Problem details: Beginning with the line where "Microbial metabolism in" appears, restate the lines word for word through the last one in the listing.

Material provided:
A KEGG ortholog group

Reactions catalysed
  Hydroxyatrazine + H2O <=> N-Isopropylammelide + Ethylamine (R05559)
  2-Chloro-4-hydroxy-6-amino-1,3,5-triazine + H2O <=> Ammelide + Hydrochloric acid (R06966)

Pathways
  Atrazine degradation (map00791)
  Metabolic pathways (map01100)
  Microbial metabolism in diverse environments (map01120)

Functional classification
  Enzymes > 3. Hydrolases > 3.5  Acting on carbon-nitrogen bonds, other than peptide bonds > 3.5.4  In cyclic amidines > 3.5.4.43  this ortholog

The ortholog described above: hydroxydechloroatrazine ethylaminohydrolase
KEGG ortholog K03382
Symbol: atzB
EC: 3.5.4.43

Cross-references
  GO: 0018763

References
  Boundy-Mills KL et al. The atzB gene of Pseudomonas sp. strain ADP encodes the second enzyme of a novel atrazine degradation pathway. Appl Environ Microbiol 63:916-23 (1997) PMID:9055410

Solution below:
  Microbial metabolism in diverse environments (map01120)

Functional classification
  Enzymes > 3. Hydrolases > 3.5  Acting on carbon-nitrogen bonds, other than peptide bonds > 3.5.4  In cyclic amidines > 3.5.4.43  this ortholog

The ortholog described above: hydroxydechloroatrazine ethylaminohydrolase
KEGG ortholog K03382
Symbol: atzB
EC: 3.5.4.43

Cross-references
  GO: 0018763

References
  Boundy-Mills KL et al. The atzB gene of Pseudomonas sp. strain ADP encodes the second enzyme of a novel atrazine degradation pathway. Appl Environ Microbiol 63:916-23 (1997) PMID:9055410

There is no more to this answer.